**Exercise objective:** Please read the records below and return each line holding the string "dienoate".

**Data under study:**
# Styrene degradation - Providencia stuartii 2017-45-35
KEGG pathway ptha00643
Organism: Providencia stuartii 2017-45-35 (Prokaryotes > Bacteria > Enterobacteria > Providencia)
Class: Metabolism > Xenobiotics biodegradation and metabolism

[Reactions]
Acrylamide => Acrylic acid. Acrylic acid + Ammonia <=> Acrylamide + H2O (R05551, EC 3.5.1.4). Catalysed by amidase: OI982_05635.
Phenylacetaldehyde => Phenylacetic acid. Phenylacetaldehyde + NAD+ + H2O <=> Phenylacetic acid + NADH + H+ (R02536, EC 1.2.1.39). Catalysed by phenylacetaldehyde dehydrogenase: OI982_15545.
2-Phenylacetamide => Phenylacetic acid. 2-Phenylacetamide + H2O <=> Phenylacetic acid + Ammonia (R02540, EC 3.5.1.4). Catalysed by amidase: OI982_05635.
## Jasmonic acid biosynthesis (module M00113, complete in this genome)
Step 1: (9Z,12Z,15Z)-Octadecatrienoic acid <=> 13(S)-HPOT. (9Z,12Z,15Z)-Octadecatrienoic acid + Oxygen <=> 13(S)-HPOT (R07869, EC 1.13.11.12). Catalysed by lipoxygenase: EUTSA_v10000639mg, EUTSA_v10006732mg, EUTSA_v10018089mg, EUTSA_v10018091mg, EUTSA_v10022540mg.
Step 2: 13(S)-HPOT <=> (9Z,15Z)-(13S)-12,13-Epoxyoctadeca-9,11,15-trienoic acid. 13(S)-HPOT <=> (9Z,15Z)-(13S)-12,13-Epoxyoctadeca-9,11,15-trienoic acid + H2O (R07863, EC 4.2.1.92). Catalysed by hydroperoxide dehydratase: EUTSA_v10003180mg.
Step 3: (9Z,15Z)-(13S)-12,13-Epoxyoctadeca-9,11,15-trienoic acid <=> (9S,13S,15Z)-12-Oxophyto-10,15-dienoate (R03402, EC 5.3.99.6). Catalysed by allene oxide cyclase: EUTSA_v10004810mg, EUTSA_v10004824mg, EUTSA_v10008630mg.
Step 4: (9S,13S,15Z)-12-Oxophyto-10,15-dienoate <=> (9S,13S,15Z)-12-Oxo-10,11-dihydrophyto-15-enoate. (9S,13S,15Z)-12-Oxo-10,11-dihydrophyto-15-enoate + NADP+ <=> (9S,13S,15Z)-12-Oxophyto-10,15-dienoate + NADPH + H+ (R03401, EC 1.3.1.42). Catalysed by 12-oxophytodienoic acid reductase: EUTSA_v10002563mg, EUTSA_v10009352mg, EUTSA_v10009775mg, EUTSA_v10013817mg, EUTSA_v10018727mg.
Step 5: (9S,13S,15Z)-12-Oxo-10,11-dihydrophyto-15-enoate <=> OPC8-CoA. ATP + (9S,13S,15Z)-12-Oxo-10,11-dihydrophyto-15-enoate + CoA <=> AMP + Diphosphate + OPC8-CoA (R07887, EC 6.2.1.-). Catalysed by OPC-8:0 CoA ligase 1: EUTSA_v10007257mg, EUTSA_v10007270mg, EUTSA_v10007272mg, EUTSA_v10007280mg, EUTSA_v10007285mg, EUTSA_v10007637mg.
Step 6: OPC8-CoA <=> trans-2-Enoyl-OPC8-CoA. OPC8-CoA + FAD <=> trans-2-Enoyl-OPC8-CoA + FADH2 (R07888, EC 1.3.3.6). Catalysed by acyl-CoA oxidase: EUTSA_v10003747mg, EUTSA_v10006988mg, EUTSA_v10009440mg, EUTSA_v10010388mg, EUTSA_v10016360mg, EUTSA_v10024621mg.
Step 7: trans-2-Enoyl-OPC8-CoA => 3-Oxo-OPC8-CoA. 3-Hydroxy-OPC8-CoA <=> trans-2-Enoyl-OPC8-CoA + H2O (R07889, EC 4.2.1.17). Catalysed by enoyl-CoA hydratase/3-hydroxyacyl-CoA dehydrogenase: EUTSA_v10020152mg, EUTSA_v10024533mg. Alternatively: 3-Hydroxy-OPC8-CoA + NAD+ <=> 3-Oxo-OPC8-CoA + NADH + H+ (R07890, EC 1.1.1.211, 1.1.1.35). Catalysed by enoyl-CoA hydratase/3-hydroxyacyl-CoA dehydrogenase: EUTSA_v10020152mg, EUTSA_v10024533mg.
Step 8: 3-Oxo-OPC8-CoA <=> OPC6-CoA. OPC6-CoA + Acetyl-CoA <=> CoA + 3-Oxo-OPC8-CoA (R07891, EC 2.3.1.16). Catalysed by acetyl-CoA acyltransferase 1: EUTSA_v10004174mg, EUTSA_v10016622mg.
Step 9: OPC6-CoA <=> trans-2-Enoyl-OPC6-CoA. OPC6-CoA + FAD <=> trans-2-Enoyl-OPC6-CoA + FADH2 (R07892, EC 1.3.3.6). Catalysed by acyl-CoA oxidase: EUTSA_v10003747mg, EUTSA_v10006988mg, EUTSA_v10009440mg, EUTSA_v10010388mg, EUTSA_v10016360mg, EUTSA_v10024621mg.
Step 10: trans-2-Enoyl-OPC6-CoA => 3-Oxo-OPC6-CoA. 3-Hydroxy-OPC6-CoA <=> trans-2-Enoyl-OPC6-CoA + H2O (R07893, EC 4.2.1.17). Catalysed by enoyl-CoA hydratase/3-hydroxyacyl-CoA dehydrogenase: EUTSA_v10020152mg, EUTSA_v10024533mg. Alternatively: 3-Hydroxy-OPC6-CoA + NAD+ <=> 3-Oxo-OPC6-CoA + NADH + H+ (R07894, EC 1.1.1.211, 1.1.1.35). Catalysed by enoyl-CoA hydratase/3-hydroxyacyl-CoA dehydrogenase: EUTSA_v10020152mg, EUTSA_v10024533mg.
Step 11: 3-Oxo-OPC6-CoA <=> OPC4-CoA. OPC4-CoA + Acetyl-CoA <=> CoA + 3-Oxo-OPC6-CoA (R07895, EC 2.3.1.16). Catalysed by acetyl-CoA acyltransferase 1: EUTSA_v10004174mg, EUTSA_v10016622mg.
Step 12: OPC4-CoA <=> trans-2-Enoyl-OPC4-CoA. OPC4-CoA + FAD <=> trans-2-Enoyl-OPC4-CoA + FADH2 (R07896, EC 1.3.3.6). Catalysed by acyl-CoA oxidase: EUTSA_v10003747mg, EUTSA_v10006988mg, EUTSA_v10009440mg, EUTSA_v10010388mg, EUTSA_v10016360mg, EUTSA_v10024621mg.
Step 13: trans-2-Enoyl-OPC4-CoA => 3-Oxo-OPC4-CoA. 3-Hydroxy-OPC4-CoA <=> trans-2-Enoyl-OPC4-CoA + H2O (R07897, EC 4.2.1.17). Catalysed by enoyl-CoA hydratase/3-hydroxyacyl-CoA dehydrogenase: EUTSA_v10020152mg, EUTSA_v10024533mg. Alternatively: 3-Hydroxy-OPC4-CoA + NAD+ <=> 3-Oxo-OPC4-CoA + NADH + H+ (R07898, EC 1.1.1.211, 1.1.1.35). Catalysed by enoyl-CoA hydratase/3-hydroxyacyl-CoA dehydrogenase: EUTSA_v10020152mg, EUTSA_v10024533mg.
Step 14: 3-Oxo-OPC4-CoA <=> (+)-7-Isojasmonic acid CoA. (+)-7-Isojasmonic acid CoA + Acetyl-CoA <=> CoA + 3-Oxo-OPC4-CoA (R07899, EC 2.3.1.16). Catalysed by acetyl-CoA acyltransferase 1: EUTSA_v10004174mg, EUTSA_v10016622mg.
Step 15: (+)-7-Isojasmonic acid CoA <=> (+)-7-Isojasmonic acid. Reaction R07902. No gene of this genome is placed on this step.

**Worked solution:**
Step 3: (9Z,15Z)-(13S)-12,13-Epoxyoctadeca-9,11,15-trienoic acid <=> (9S,13S,15Z)-12-Oxophyto-10,15-dienoate (R03402, EC 5.3.99.6). Catalysed by allene oxide cyclase: EUTSA_v10004810mg, EUTSA_v10004824mg, EUTSA_v10008630mg.
Step 4: (9S,13S,15Z)-12-Oxophyto-10,15-dienoate <=> (9S,13S,15Z)-12-Oxo-10,11-dihydrophyto-15-enoate. (9S,13S,15Z)-12-Oxo-10,11-dihydrophyto-15-enoate + NADP+ <=> (9S,13S,15Z)-12-Oxophyto-10,15-dienoate + NADPH + H+ (R03401, EC 1.3.1.42). Catalysed by 12-oxophytodienoic acid reductase: EUTSA_v10002563mg, EUTSA_v10009352mg, EUTSA_v10009775mg, EUTSA_v10013817mg, EUTSA_v10018727mg.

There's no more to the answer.